Buttafuoco Pietrangelo - Abbate Carmelo - 2017 - Armatevi e morite by Buttafuoco Pietrangelo - Abbate Carmelo

autore:Buttafuoco Pietrangelo - Abbate Carmelo [Buttafuoco Pietrangelo - Abbate Carmelo]
La lingua: ita
Format: epub, mobi
Tags: Political Science, Commentary & Opinion
ISBN: 9788820097547
Google: yTo2DwAAQBAJ
editore: Sperling & Kupfer
pubblicato: 2017-09-18T22:00:00+00:00


Guardie e ladri

DI ladri, tra gli italiani, non se ne trovano più. «Quelli che c’erano si sono fatti tutti eleggere», dice Enrico Brignano. E ogni volta cade giù il teatro dagli applausi.

Brignano traduce in lingua comica, fino a farne un esorcismo, quello che nel sentimento diffuso di tutti, e in specie del signor Veneranda, è un appuntamento obbligato: i ladri in casa. È un irresistibile monologo, un magnifico pezzo di teatro (tratto da A sproposito di noi, uno spettacolo del 2009), che l’attore, forte dell’istinto di popolo, aggiorna continuamente, giusto a seguire le pazzotiche evoluzioni del disegno di legge discusso dal Parlamento italiano sulla legittima difesa.

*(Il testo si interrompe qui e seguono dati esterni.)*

LOC106340608, LOC106343128, LOC106343438, LOC106308417, LOC106315677, LOC106313635, LOC106321231, LOC106325656, LOC106331843, LOC106340056, LOC106330082, LOC106324888, LOC106337128, LOC106315326, LOC106344700, LOC106341452, LOC106322490, LOC106336907, LOC106311955, LOC106331385, LOC106300310, LOC106336896, LOC106308870, LOC106337468, LOC106333703,
LOC106323332, nad2, LOC106299799, LOC106315365, LOC106322815, LOC106312486, LOC106318982, LOC106327593, LOC106338478, LOC106334955, LOC106301807, LOC106339728, LOC106342142, LOC106337041, LOC106301684, LOC106331415, LOC106306650, LOC106292170, LOC106334697, LOC106338541, LOC106324544, LOC106334304, LOC106315582, LOC106318752, LOC106342650,
LOC106294809, LOC106336691, LOC106310944, LOC106322917, LOC106333085, LOC106294401, LOC106301923, LOC106320153, LOC106343510, LOC106309658, LOC106318780, LOC106342655, LOC106342358, LOC106307792, LOC106328912, LOC106314938, LOC106331071, LOC106294901, LOC106293051, LOC106311746, LOC106308947, LOC106335006, LOC106297552, LOC106344427, LOC106304719,
LOC106340437, LOC106305792, LOC106316459, LOC106300164, LOC106319592, LOC106292958, LOC106296295, LOC106294889, LOC106319706, LOC106315546, LOC106308927, LOC106299179, LOC106332480, LOC106307882, LOC106313426, LOC106342254, LOC106320758, LOC106298466, LOC106336484, LOC106316432, LOC106318257, LOC106324092, LOC106327643, LOC106336425, LOC106338086,
LOC106311847, LOC106336438, LOC106322991, LOC106326341, LOC106341166, LOC106342749, LOC106310555, LOC106302965, LOC106327233, LOC106309258, LOC106334957, LOC106335987, LOC106317863, LOC106293307, LOC106335304, LOC106294219, LOC106299540, LOC106305232, LOC106292642, LOC106322601, LOC106318319, LOC106319518, LOC106330705, LOC106333546, LOC106314391,
LOC106314411, LOC106335003, LOC106334249, LOC106311848, LOC106342431, LOC106298735, LOC106307463, LOC106307723, LOC106344829, LOC106315959, LOC106298754, LOC106317133, LOC106338031, LOC106318024, LOC106307667, LOC106294363, LOC106310451, LOC106342103, LOC106297310, LOC106308200, LOC106304054, LOC106309479, LOC106295771, LOC106339383, LOC106305851,
LOC106323960, LOC106299733, LOC106331419, LOC106320995, LOC106309181, LOC106326910, LOC106323978, LOC106306785, LOC106343928, LOC106341462, LOC106317582, LOC106308455, LOC106318350, LOC106302139, LOC106334952, LOC106300424, LOC106318502, LOC106299265, LOC106302252, LOC106310963, LOC106306545, LOC106322701, LOC106344078, LOC106339424, LOC106338402,
LOC106324282, LOC106326017, LOC106293423, LOC106296566, LOC106315529, LOC106309360, LOC106310587, LOC106342507, LOC106300259, LOC106292748, LOC106318745, LOC106344485, LOC106304168, LOC106297225, LOC106298132, LOC106345142, LOC106310238, LOC106328016, LOC106294644, LOC106333041, LOC106335606, LOC106339142, LOC106329375, LOC106301152, LOC106301815,
LOC106296103, LOC106319555, LOC106296222, LOC106308682, LOC106316100, LOC106342514, LOC106301149, LOC106311953, LOC106334439, LOC106295123, LOC106327107, LOC106326885, LOC106299011, LOC106295658, LOC106308152, LOC106322811, LOC106315646, LOC106318656, LOC106305980, LOC106294617, LOC106327692, LOC106336472, LOC106305500, LOC106316414, LOC106296734,
LOC106296013, LOC106313919, LOC106337564, LOC106313268, LOC106319378, LOC106307714, LOC106327863, LOC106296752, LOC106295343, LOC106332163, LOC106316791, LOC106342089, LOC106306788, LOC106331764, LOC106303804, LOC106339534, LOC106334545, LOC106340454, LOC106316417, LOC106331682, LOC106304226, LOC106312695, LOC106322769, LOC106304513, LOC106294942,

Non ci sono più i ladri di una volta, quelli nostrani, come il buon Totò che scappa da Aldo Fabrizi al suo inseguimento. Il tormentone di oggi, e ne parleremo più avanti, è tutto nel DE-MAtTINO (la parodia del tormentone Despacito realizzata da Party Zoo Salento, in riferimento alla legge che consente di sparare ai ladri solo di notte), ma l’Italia neorealista, ancora in zona Ladri di biciclette, s’annuncia sempre col colpo di pistola sparato in aria «a scopo intimidatorio».

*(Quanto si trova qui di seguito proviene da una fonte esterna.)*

DMT superfamily (362):
Sspon.01G0019560-2C, Sspon.08G0013160-1A, Sspon.04G0011990-2P, Sspon.01G0002880-4D, Sspon.08G0022660-3D, Sspon.05G0004470-3D, Sspon.01G0036030-1B, Sspon.01G0011220-1A, Sspon.05G0023660-2D, Sspon.03G0018960-1A, Sspon.07G0007630-2B, Sspon.04G0024710-3D, Sspon.02G0044410-2D, Sspon.06G0009970-1A, Sspon.02G0060010-1D, Sspon.04G0030240-2D, Sspon.02G0027550-1P, Sspon.02G0027700-1A, Sspon.03G0001040-1A, Sspon.04G0024410-1P, Sspon.04G0000190-2B, Sspon.04G0011990-1P, Sspon.08G0024410-2D, Sspon.02G0032910-1P, Sspon.03G0004200-2B,
Sspon.07G0014650-3D, Sspon.04G0024710-2C, Sspon.02G0014390-4D, Sspon.03G0004230-4D, Sspon.02G0047900-1C, Sspon.02G0044410-1T, Sspon.08G0013160-2B, Sspon.08G0001300-4D, Sspon.02G0044410-1B, Sspon.07G0017280-1A, Sspon.07G0031480-2D, Sspon.02G0012810-2C, Sspon.06G0020110-1B, Sspon.01G0016110-1A, Sspon.01G0023850-2B, Sspon.01G0036030-1T, Sspon.06G0009970-2C, Sspon.01G0023890-1A, Sspon.03G0039670-2D, Sspon.03G0004200-2P, Sspon.07G0027780-2C, Sspon.07G0007630-3C, Sspon.01G0011210-1A, Sspon.01G0002880-3C, Sspon.02G0016770-2B,
Sspon.04G0005420-1A, Sspon.03G0026260-1B, Sspon.01G0011250-1A, Sspon.04G0000190-3C, Sspon.02G0014410-1A, Sspon.07G0007630-2P, Sspon.08G0006700-3P, Sspon.02G0036060-1B, Sspon.04G0009940-2C, Sspon.03G0004230-3C, Sspon.07G0002620-2B, Sspon.02G0041850-3D, Sspon.06G0009970-3D, Sspon.03G0032810-1B, Sspon.01G0034260-2C, Sspon.04G0021040-2C, Sspon.03G0004230-1P, Sspon.07G0030950-1C, Sspon.05G0025790-1B, Sspon.04G0030240-1B, Sspon.01G0011200-1A, Sspon.07G0015890-2B, Sspon.07G0015980-1P, Sspon.06G0011970-4D, Sspon.08G0001790-3C,
Sspon.02G0032910-1B, Sspon.06G0011970-3C, Sspon.07G0015200-3C, Sspon.02G0012770-3D, Sspon.01G0019560-1A, Sspon.07G0015200-1A, Sspon.01G0011240-2B, Sspon.08G0024370-1P, Sspon.05G0000030-1A, Sspon.05G0004470-2B, Sspon.02G0039240-1B, Sspon.05G0017560-1A, Sspon.07G0017140-1A, Sspon.02G0012810-3D, Sspon.04G0011330-1A, Sspon.08G0008220-2B, Sspon.03G0018500-3D, Sspon.07G0007630-1A, Sspon.03G0025310-4D, Sspon.03G0004230-3P, Sspon.08G0015690-1A, Sspon.07G0017280-1P, Sspon.01G0005690-2B, Sspon.04G0011990-4D, Sspon.07G0017140-4D,
Sspon.02G0012790-1A, Sspon.02G0034790-2C, Sspon.02G0027550-2B, Sspon.04G0011990-1A, Sspon.03G0001040-2C, Sspon.03G0015690-3C, Sspon.04G0024710-1B, Sspon.07G0008110-1P, Sspon.05G0000060-2D, Sspon.08G0001300-3C, Sspon.02G0036060-2D, Sspon.07G0015980-2B, Sspon.04G0032400-2D, Sspon.05G0023650-2D, Sspon.02G0038610-2C, Sspon.02G0014380-1A, Sspon.05G0025790-2D, Sspon.01G0016900-2C, Sspon.05G0011320-1A, Sspon.02G0004440-2B, Sspon.07G0012120-3D, Sspon.04G0000190-1A, Sspon.01G0011210-2B, Sspon.01G0035140-1B, Sspon.07G0015970-1T,
Sspon.02G0006540-2C, Sspon.06G0003290-1A, Sspon.02G0012790-2D, Sspon.02G0047580-1C, Sspon.04G0002610-2B, Sspon.07G0004470-3C, Sspon.04G0032400-1C, Sspon.04G0002610-3D, Sspon.02G0007530-1P, Sspon.07G0033640-1C, Sspon.01G0019560-3D, Sspon.07G0017280-2B, Sspon.07G0004470-2B, Sspon.03G0025310-2P, Sspon.04G0011990-2B, Sspon.01G0036030-3D, Sspon.02G0006540-1A, Sspon.02G0044430-1B, Sspon.06G0013440-4D, Sspon.07G0012120-1P, Sspon.07G0004470-4D, Sspon.01G0025970-1A, Sspon.01G0023850-1P, Sspon.07G0015200-2B, Sspon.06G0003510-1A,
Sspon.03G0032810-2C, Sspon.01G0035140-2C, Sspon.07G0015980-1A, Sspon.02G0034790-3D, Sspon.07G0007630-1P, Sspon.02G0016770-3C, Sspon.02G0010350-1A, Sspon.01G0034260-1B, Sspon.07G0002530-1A, Sspon.05G0032910-1C, Sspon.01G0023880-1P, Sspon.05G0038840-1D, Sspon.08G0006700-2P, Sspon.02G0034790-1B, Sspon.07G0002530-1P, Sspon.08G0024370-2D, Sspon.03G0004230-2P, Sspon.01G0011200-1T, Sspon.06G0020110-3D, Sspon.03G0013540-1P, Sspon.04G0009940-1A, Sspon.02G0027700-3D, Sspon.04G0032400-2P, Sspon.08G0018520-2C, Sspon.03G0018960-4D,
Sspon.02G0016770-4D, Sspon.04G0021040-1A, Sspon.01G0050910-1C, Sspon.08G0008220-1A, Sspon.05G0016830-2B, Sspon.02G0007530-2B, Sspon.05G0011540-2D, Sspon.03G0004200-1A, Sspon.05G0024500-3D, Sspon.01G0016900-1A, Sspon.03G0030270-3D, Sspon.03G0025310-1P, Sspon.04G0030230-1B, Sspon.03G0027000-1B, Sspon.07G0014650-2B, Sspon.01G0050830-1C, Sspon.01G0016550-2B, Sspon.05G0000060-1A, Sspon.03G0018960-3C, Sspon.01G0036030-2C, Sspon.07G0002530-3C, Sspon.05G0011540-1A, Sspon.06G0013440-3C, Sspon.07G0017280-3P, Sspon.02G0017190-3C,
Sspon.03G0004200-1P, Sspon.06G0020860-2C, Sspon.05G0023650-1B, Sspon.07G0027780-1B, Sspon.07G0017280-2P, Sspon.02G0027700-2B, Sspon.05G0009900-1A, Sspon.01G0011250-2C, Sspon.08G0001320-1A, Sspon.03G0025310-2B, Sspon.03G0026260-2C, Sspon.08G0001330-2D, Sspon.07G0017140-2B, Sspon.01G0011240-1A, Sspon.08G0015690-2B, Sspon.07G0015900-1A, Sspon.02G0032910-2D, Sspon.05G0011320-3D, Sspon.01G0016550-1T, Sspon.03G0018500-1A, Sspon.07G0015890-1A, Sspon.05G0004470-1A, Sspon.08G0001790-1A, Sspon.02G0027550-3C, Sspon.05G0002430-1A,
Sspon.05G0017560-2B, Sspon.06G0020860-1B, Sspon.08G0018520-1P, Sspon.07G0017140-3C, Sspon.02G0012820-1P, Sspon.02G0041850-1B, Sspon.03G0004230-1A, Sspon.01G0016550-1A, Sspon.05G0016830-1A, Sspon.03G0013540-1A, Sspon.02G0006540-3D, Sspon.06G0020110-2C, Sspon.02G0014390-2B, Sspon.02G0010350-2D, Sspon.02G0014390-1A, Sspon.06G0013440-1A, Sspon.04G0032400-1P, Sspon.08G0006700-1P, Sspon.08G0001300-1A, Sspon.08G0001790-2B, Sspon.03G0015690-1A, Sspon.08G0006700-2C, Sspon.02G0004440-1A, Sspon.01G0011200-2C, Sspon.03G0013540-2B,
Sspon.01G0034260-3D, Sspon.02G0027550-4P, Sspon.08G0022660-1B, Sspon.03G0015690-2B, Sspon.03G0004200-3C, Sspon.06G0008070-2D, Sspon.06G0024760-3D, Sspon.06G0008070-1A, Sspon.06G0020860-3D, Sspon.07G0004470-1A, Sspon.07G0008110-3D, Sspon.01G0031570-2B, Sspon.08G0018520-1B, Sspon.02G0012530-1A, Sspon.08G0006700-1A, Sspon.07G0002620-3C, Sspon.06G0011030-1A, Sspon.02G0007530-1A, Sspon.02G0037830-3D, Sspon.03G0018500-2C, Sspon.04G0005420-2D, Sspon.07G0015970-2B, Sspon.07G0015930-1A, Sspon.03G0025310-1A, Sspon.01G0005690-3D,
Sspon.05G0011320-2C, Sspon.07G0002530-2P, Sspon.01G0023880-2B, Sspon.07G0015970-1A, Sspon.08G0020850-1B, Sspon.02G0014410-2D, Sspon.05G0017560-3D, Sspon.01G0016110-2B, Sspon.06G0020860-1T, Sspon.03G0026260-3D, Sspon.05G0023660-1B, Sspon.08G0024410-1B, Sspon.02G0037830-2C, Sspon.02G0017190-4D, Sspon.08G0001300-2B, Sspon.02G0007530-3D, Sspon.06G0011970-1A, Sspon.07G0012120-2B, Sspon.08G0022660-2C, Sspon.02G0012770-2B, Sspon.06G0009970-1P, Sspon.02G0041850-2C, Sspon.02G0034370-2C, Sspon.01G0002880-2B, Sspon.04G0005990-2C,
Sspon.03G0039670-1C, Sspon.05G0016830-3D, Sspon.02G0014390-3C, Sspon.02G0006530-3D, Sspon.01G0009070-3D, Sspon.04G0000190-4D, Sspon.01G0005690-1A, Sspon.02G0012820-3D, Sspon.02G0012820-2C, Sspon.04G0035720-1D, Sspon.07G0002530-2B, Sspon.08G0006700-3D, Sspon.03G0004230-2B, Sspon.02G0006530-2C, Sspon.07G0017280-4D, Sspon.02G0027550-1A, Sspon.06G0011030-2D, Sspon.01G0025970-3D, Sspon.07G0015200-4D, Sspon.02G0006530-1A, Sspon.03G0004200-4D, Sspon.04G0011330-3D, Sspon.01G0031570-3D, Sspon.07G0002620-1A, Sspon.02G0027550-3P,
Sspon.02G0027550-2P, Sspon.08G0008220-4D, Sspon.02G0004440-4D, Sspon.04G0030230-3D, Sspon.05G0024500-1B, Sspon.03G0004200-3P, Sspon.05G0009900-2B, Sspon.07G0011880-1A, Sspon.05G0024500-2C, Sspon.07G0030950-2D, Sspon.01G0016110-3C, Sspon.08G0024370-1B, Sspon.02G0004440-3C, Sspon.02G0012810-1A, Sspon.02G0012820-1A, Sspon.03G0025310-3C, Sspon.04G0030230-2C, Sspon.07G0008110-1A, Sspon.02G0032910-2P, Sspon.07G0002530-4D, Sspon.07G0017280-3C, Sspon.04G0002610-1A, Sspon.02G0016770-1A, Sspon.07G0031480-1C, Sspon.07G0014650-1A,
Sspon.01G0002880-1A, Sspon.06G0020860-1P, Sspon.01G0023850-1A, Sspon.02G0027550-4D, Sspon.05G0002430-2D, Sspon.02G0037830-1B, Sspon.01G0025970-2B, Sspon.02G0012770-1A, Sspon.03G0018960-2B, Sspon.07G0008110-2C, Sspon.06G0013440-2B, Sspon.02G0034370-1B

L’inseguimento di Totò e Aldo Fabrizi trova una sosta poetica in questa scena: il Ladro è stanco di correre, la Guardia ancora di più. Entrambi hanno il fiatone, lamentano acciacchi, a tutti e due punge la milza sul fianco. Fabrizi fa un cenno con la mano come a dire «vieni qua», Totò, nel suo vantaggio, risponde di no col dito. Anzi, mima contro Fabrizi la panza, mentre per se stesso, sempre col dito mignolo, vanta la magrezza che gli consente di correre ancora.

Quello che segue è il dialogo tratto da Guardie e ladri, un film del 1951 scritto e diretto da Mario Monicelli e da Steno.

Guardia: «Ti sparo, sai?»

Ladro: «Non puoi».

Guardia: «Perché?»

Ladro: «Puoi sparare solo per legittima difesa… io non offendo».

Guardia: «Vabbè, allora sparo per aria a scopo intimidatorio».

Ladro: «E vabbè, io non m’intimido e sto qua».

L’Italia in bianco e nero fa del ladruncolo e del poliziotto un unico afflato, una comune afflizione nel capovolgimento dei ruoli: il dover fare il ladro del ladro, e il rammarico di doverlo arrestare da parte del poliziotto.

Tutto il grande romanzo della commedia all’italiana è scritto rispettando lo statuto dolceamaro del tengo famiglia.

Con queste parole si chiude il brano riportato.